## [DATA TO USE]

Central Metabolism in an organism or community that the file does not name
Subsystem of SRR9220281.asm1 (Gibbons-Lab/2021_microbiome_course_data), a genome-scale metabolic model of an organism or community that the file does not name. It holds 7 reactions and 6 genes.
The model file names no subsystems; reactions are grouped by the subsystem or pathway that their identifiers have in BiGG, VMH, KEGG or MetaCyc.

reaction | equation | compartment | EC | gene rule | PMID
1,3-propanediol dehydrogenase | 3-Hydroxypropanal + H+ + NADH <=> 1,3-Propanediol + NAD+ | cytosol | 1.1.1.202 | k141_72_7 or k141_74_43 | -
Oxidative decarboxylation of acetolacate chemical | (S)-2-Acetolactate + H+ + 0.5 O2 => CO2 + Diacetyl + H2O | cytosol | - | - | -
Isobutyryl-CoA mutase | Butanoyl-CoA <=> Isobutyryl-CoA | cytosol | 5.4.99.13 | - | -
Inositol 2-dehydrogenase | Myo-Inositol + NAD+ => 2-Inosose + H+ + NADH | cytosol | 1.1.1.18 | k141_1_67 or k141_55_8 | -
3-oxoacid CoA-transferase (Succinyl-CoA: acetoacetate) | Acetoacetate + Succinyl-CoA <=> Acetoacetyl-CoA + Succinate | cytosol | 2.8.3.5 | - | -
Fumarate reductase / succinate dehydrogenase (irreversible) (periplasmic, membrane potential dissipating) | 2 H+ [periplasm] + Menaquinone 8 [cytosol] + Succinate [cytosol] => Fumarate [cytosol] + 2 H+ [cytosol] + Menaquinol 8 [cytosol] | several | - | k141_17_12 | -
Pyruvate,phosphate dikinase. | ATP + Phosphate + Pyruvate => AMP + H+ + Phosphoenolpyruvate + Diphosphate | cytosol | 2.7.9.1 | k141_54_3 | -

## [YOUR TASK]
Within the entries above, find every line where the string "NADH" occurs, and copy it.

## [FINAL ANSWER]
1,3-propanediol dehydrogenase | 3-Hydroxypropanal + H+ + NADH <=> 1,3-Propanediol + NAD+ | cytosol | 1.1.1.202 | k141_72_7 or k141_74_43 | -
Inositol 2-dehydrogenase | Myo-Inositol + NAD+ => 2-Inosose + H+ + NADH | cytosol | 1.1.1.18 | k141_1_67 or k141_55_8 | -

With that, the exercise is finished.